Маргарита Леннокс вела активную переписку с Марией Стюарт, видимо, на предмет возможного замужества со своим сыном. Естественно, переписка шла при посредничестве Мелвилла.
Потому и засосало под ложечкой у посла. Раскрытие грозило лично ему высылкой, а между Англией и Шотландией настоящим скандалом. Неужели Маргарита Леннокс проболталась?! Или это сделал восемнадцатилетний рослый оболтус Дарнлей? В любом случае неприятностей не миновать…
Но посол ошибся, королева Англии не только не стала принимать мер против него или Дарнлея, она посмеялась над таким выбором своей кузины. Посмеялась открыто и зло.
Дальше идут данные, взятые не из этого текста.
One subsystem of Path2Models BMID000000140862, a genome-scale metabolic model of Helicobacter pylori (strain B38): 33 reactions and 36 genes.
The model assigns no subsystems; reactions are grouped by the KEGG pathway of their KEGG reaction. Arrows are two-way because the pipeline did not curate directions.

reaction | equation | compartment | EC | gene rule | PMID
D-fructose-1,6-bisphosphate D-glyceraldehyde-3-phosphate-lyase (glycerone-phosphate-forming) | D-fructofuranose 1,6-bisphosphate(4-) <-> D-glyceraldehyde 3-phosphate + glycerone phosphate | intracellular | 4.1.2.13 | HELPY_0180 or MetaCyc_GJAG_175_MONOMER | -
D-glyceraldehyde-3-phosphate:NAD+ oxidoreductase (phosphorylating) | H(+) + NADH(2-) + 3-phosphonato-D-glyceroyl phosphate(4-) <-> D-glyceraldehyde 3-phosphate + NAD(+) + phosphate | intracellular | 1.2.1.12, 1.2.1.13, 1.2.1.59 | HELPY_0905 or HELPY_1322 or MetaCyc_GJAG_1306_MONOMER or MetaCyc_GJAG_887_MONOMER | -
D-glyceraldehyde-3-phosphate aldose-ketose-isomerase | glycerone phosphate <-> D-glyceraldehyde 3-phosphate | intracellular | 5.3.1.1 | HELPY_0197 or MetaCyc_GJAG_192_MONOMER | -
D-glyceraldehyde-3-phosphate:NADP+ oxidoreductase (phosphorylating) | H(+) + 3-phosphonato-D-glyceroyl phosphate(4-) + NADPH <-> NADP(+) + D-glyceraldehyde 3-phosphate + phosphate | intracellular | 1.2.1.13, 1.2.1.59 | HELPY_0905 or HELPY_1322 or MetaCyc_GJAG_1306_MONOMER | -
D-glyceraldehyde 3-phosphate:NADP+ oxidoreductase | H2O + NADP(+) + D-glyceraldehyde 3-phosphate <-> 2 H(+) + 3-phospho-D-glycerate + NADPH | intracellular | 1.2.1.9 | MetaCyc_GJAG_1306_MONOMER | -
2-Phospho-D-glycerate 2,3-phosphomutase | 3-phospho-D-glycerate <-> 2-phospho-D-glycerate | intracellular | 5.4.2.1, 5.4.2.4 | HELPY_0961 or MetaCyc_GJAG_947_MONOMER | -
2-phospho-D-glycerate hydro-lyase (phosphoenolpyruvate-forming) | H2O + phosphoenolpyruvate <-> 2-phospho-D-glycerate | intracellular | 4.2.1.11 | HELPY_0158 or MetaCyc_GJAG_155_MONOMER | -
ATP:3-phospho-D-glycerate 1-phosphotransferase | 3-phosphonato-D-glyceroyl phosphate(4-) + ADP <-> 3-phospho-D-glycerate + ATP | intracellular | 2.7.2.3 | HELPY_1321 or MetaCyc_GJAG_1305_MONOMER | -
enzyme N6-(dihydrolipoyl)lysine:NAD+ oxidoreductase | H(+) + NADH(2-) + Enzyme N6-(lipoyl)lysine <-> dihydrolipoylprotein + NAD(+) | intracellular | 1.8.1.4 | HELPY_0783 or HELPY_0784 or HELPY_0785 or HELPY_0786 or HELPY_1077 or HELPY_1078 or HELPY_1079 or HELPY_1081 | -
acetyl-CoA:enzyme N6-(dihydrolipoyl)lysine S-acetyltransferase | dihydrolipoylprotein + acetyl-CoA(4-) <-> CoA + [Dihydrolipoyllysine-residue acetyltransferase] S-acetyldihydrolipoyllysine | intracellular | 2.3.1.12 | HELPY_1077 or HELPY_1078 or HELPY_1079 or HELPY_1081 | -
R03270 | H(+) + [Dihydrolipoyllysine-residue acetyltransferase] S-acetyldihydrolipoyllysine + Thiamine diphosphate <-> 2-Hydroxyethyl-ThPP + Enzyme N6-(lipoyl)lysine | intracellular | 1.2.4.1 | HELPY_1077 or HELPY_1078 or HELPY_1079 or HELPY_1081 | -
pyruvate:thiamin diphosphate acetaldehydetransferase (decarboxylating) | H(+) + H(+) + pyruvate + Thiamine diphosphate <-> CO(2) + 2-Hydroxyethyl-ThPP | intracellular | 1.2.4.1, 2.2.1.6, 4.1.1.1 | HELPY_1077 or HELPY_1078 or HELPY_1079 or HELPY_1081 | -
pyruvate:ferredoxin 2-oxidoreductase (CoA-acetylating) | H(+) + CO(2) + reduced ferredoxin + acetyl-CoA(4-) <-> CoA + oxidized ferredoxin + pyruvate | intracellular | 1.2.7.-, 1.2.7.1 | HELPY_1077 or HELPY_1078 or HELPY_1079 or HELPY_1081 or MetaCyc_GJAG_1062_MONOMER or MetaCyc_GJAG_1063_MONOMER or MetaCyc_GJAG_1064_MONOMER or MetaCyc_GJAG_1065_MONOMER | -
ATP:pyruvate 2-O-phosphotransferase | pyruvate + ATP <-> H(+) + ADP + phosphoenolpyruvate | intracellular | 2.7.1.40 | HELPY_0201 or HELPY_0120 | -
(S)-Lactate:NAD+ oxidoreductase | H(+) + NADH(2-) + pyruvate <-> (S)-lactate + NAD(+) | intracellular | 1.1.1.27 | - | -
ethanol:NAD+ oxidoreductase | H(+) + NADH(2-) + acetaldehyde <-> ethanol + NAD(+) | intracellular | 1.1.1.1, 1.1.1.6, 1.1.1.71, 1.1.1.78 | - | -
D-Fructose-1,6-bisphosphate 1-phosphohydrolase | H2O + D-fructofuranose 1,6-bisphosphate(4-) <-> beta-D-fructofuranose 6-phosphate(2-) + phosphate | intracellular | 3.1.3.11 | HELPY_1537 or MetaCyc_GJAG_1517_MONOMER | -
alpha-D-Glucose 6-phosphate ketol-isomerase | beta-D-fructofuranose 6-phosphate(2-) <-> alpha-D-glucose 6-phosphate(2-) | intracellular | 5.3.1.9 | HELPY_1140 or MetaCyc_GJAG_1121_MONOMER | -
alpha-D-Glucose 1-phosphate 1,6-phosphomutase | alpha-D-glucose 6-phosphate(2-) <-> alpha-D-glucose 1-phosphate(2-) | intracellular | 5.4.2.10, 5.4.2.2, 5.4.2.5, 5.4.2.6, 5.4.2.8 | HELPY_1252 | -
alpha-D-Glucose 6-phosphate ketol-isomerase | alpha-D-glucose 6-phosphate(2-) <-> beta-D-glucose 6-phosphate(2-) | intracellular | 5.1.3.15, 5.3.1.9 | HELPY_1140 | -
D-glucose-6-phosphate aldose-ketose-isomerase | beta-D-fructofuranose 6-phosphate(2-) <-> beta-D-glucose 6-phosphate(2-) | intracellular | 5.3.1.9 | HELPY_1140 or MetaCyc_GJAG_1121_MONOMER | -
ATP:beta-D-glucose 6-phosphotransferase | H(+) + beta-D-glucose 6-phosphate(2-) + ADP <-> beta-D-glucose + ATP | intracellular | 2.7.1.1, 2.7.1.2 | HELPY_1072 or MetaCyc_GJAG_1057_MONOMER | -
Polyphosphate:D-glucose 6-phosphotransferase | beta-D-glucose + an oligophosphate <-> an oligophosphate + beta-D-glucose 6-phosphate(2-) | intracellular | 2.7.1.63 | HELPY_1072 | -
Polyphosphate:D-glucose 6-phosphotransferase | an oligophosphate + alpha-D-glucose <-> an oligophosphate + alpha-D-glucose 6-phosphate(2-) | intracellular | 2.7.1.63 | HELPY_1072 | -
ATP:alpha-D-glucose 6-phosphotransferase | H(+) + alpha-D-glucose 6-phosphate(2-) + ADP <-> ATP + alpha-D-glucose | intracellular | 2.7.1.1, 2.7.1.2 | HELPY_1072 | -
alpha-D-Glucose 6-phosphate phosphohydrolase | H2O + alpha-D-glucose 6-phosphate(2-) <-> phosphate + alpha-D-glucose | intracellular | 3.1.3.9 | HELPY_1072 | -
ADP:D-glucose 6-phosphotransferase | H(+) + AMP + alpha-D-glucose 6-phosphate(2-) <-> ADP + alpha-D-glucose | intracellular | 2.7.1.147 | HELPY_1072 | -
D-glucose 1-epimerase | beta-D-glucose <-> alpha-D-glucose | intracellular | 5.1.3.3 | - | -
ADP:D-glucose 6-phosphotransferase | H(+) + AMP + beta-D-glucose 6-phosphate(2-) <-> beta-D-glucose + ADP | intracellular | 2.7.1.147 | HELPY_1072 | -
ATP:D-fructose-6-phosphate 1-phosphotransferase | H(+) + D-fructofuranose 1,6-bisphosphate(4-) + ADP <-> ATP + beta-D-fructofuranose 6-phosphate(2-) | intracellular | 2.7.1.11 | HELPY_1537 | -
ADP:D-fructose-6-phosphate 1-phosphotransferase | H(+) + AMP + D-fructofuranose 1,6-bisphosphate(4-) <-> ADP + beta-D-fructofuranose 6-phosphate(2-) | intracellular | 2.7.1.146 | HELPY_1537 | -
Acetate:CoA ligase (AMP-forming) | diphosphate(3-) + AMP + acetyl-CoA(4-) <-> CoA + acetate + ATP | intracellular | 6.2.1.1 | HELPY_0405 | -
Acetate:CoA ligase (ADP-forming) | CoA + acetate + ATP <-> acetyl-CoA(4-) + ADP + phosphate | intracellular | 6.2.1.13 | HELPY_0405 | -

Subsystem: Glycolysis / Gluconeogenesis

Через несколько дней, ровно столько, сколько понадобилось, чтобы спешное послание из Лондона добралось до Эдинбурга и столь же спешно вернулось обратно, королева Елизавета получила от своей шотландской кузины письмо, в котором Мария Стюарт спрашивала, кого же предложит ей сама Елизавета, чтобы, конечно же, принять ее совет всей душой.
Куда там дипломатам с их хитростями и витиеватыми фразами, если за дело берутся две умнейшие и хитрейшие женщины! Письма королев друг дружке заливала патока, слова слипались от слащавости, но в строчках, написанных рукой соперницы, каждая сквозь этот мед прекрасно видела потоки яда. Яд стекал с концов букв, расплывался по тексту, фразы кололись, точно шипы у роз, скрытые прелестными листьями и лепестками. Мед и яд в одной фразе – так могут только женщины! Мужчинам недоступно умение всадить иглу в рану с ангельской улыбкой и под видом поглаживания. Нашла коса на камень, каждая искала и знала, как уколоть больнее, делая вид, что заботится исключительно о благополучии соперницы.
Пока лучше удавалось Елизавете, ведь Мария не могла открыто упомянуть Дадли, а свое нежелание выходить замуж английская королева не скрывала, этим не уколешь. Мало того, Елизавета задумала такую каверзу, какая и не снилась Марии Стюарт! Оскорблять так оскорблять! Понимала, что наживет врага на всю жизнь, но Мария и без того была врагом номер один.
Мелвилл немало подивился, поняв, где с ним будет вестись беседа. Она получалась особо приватной, потому что из покоев, куда его провели, доносились звуки вёрджинала. Посол наслышан об умении королевы играть на самых разных инструментах, как и о том, что любимый как раз вёрджинал. Но игра была слишком уверенной, знавший толк в музыкальном искусстве Мелвилл невольно приостановился, хотелось послушать, прежде чем он переступит порог комнаты и королеву прекратят развлекать. Или его пригласили тоже послушать чью-то игру в качестве развлечения? И это неплохо.
Кэтрин Эшли позвала:
– Прошу вас, сэр. Ее Величество ждет.
– Я не хотел бы мешать Ее Величеству слушать музыку.
– Почему слушать, Ее Величество играет, как вы слышите.
Действительно, за вёрджиналом сидела сама королева. Едва кивнув Мелвиллу в знак приветствия, она также кивком показала на стоявшее рядом с инструментом кресло, явно предлагая присесть. Руки при этом продолжали скользить по клавишам, извлекая божественные звуки.
Посол присел и с вниманием наблюдал, как длинные тонкие пальцы, унизанные перстнями, уверенно нажимали на нужные клавиши, переключали регистры, носок туфельки, видный из-под подола роскошного платья, нажимал на педали. Все вместе это превращалось в великолепную музыку. Королева играла не хуже опытного музыканта, по много часов проводящего за вёрджиналом ежедневно. И дело не в умении ловко перемещаться по клавишам, Елизавета играла вдохновенно.
Когда пьеса закончилась и королева вознамерилась встать, чтобы пригласить своего гостя перейти в другое кресло, Мелвилл, заметивший, что ей очень хочется продолжить музицирование, попросил:
– Нет, нет, Ваше Величество, если можно, еще!
– Вам понравилось, милорд?
– Разве такое мастерство и вдохновение могут не понравиться?
Пыл, с которым воскликнул Мелвилл, подтвердил, что посол произнес не очередную льстивую фразу, ему действительно понравилось. Королева вернулась за инструмент. Она играла и играла, легко, непринужденно, словно пальцы и клавиши были единым целым, и звуки извлекались не столько усилием рук, сколько движением души. Скорее всего, так и было.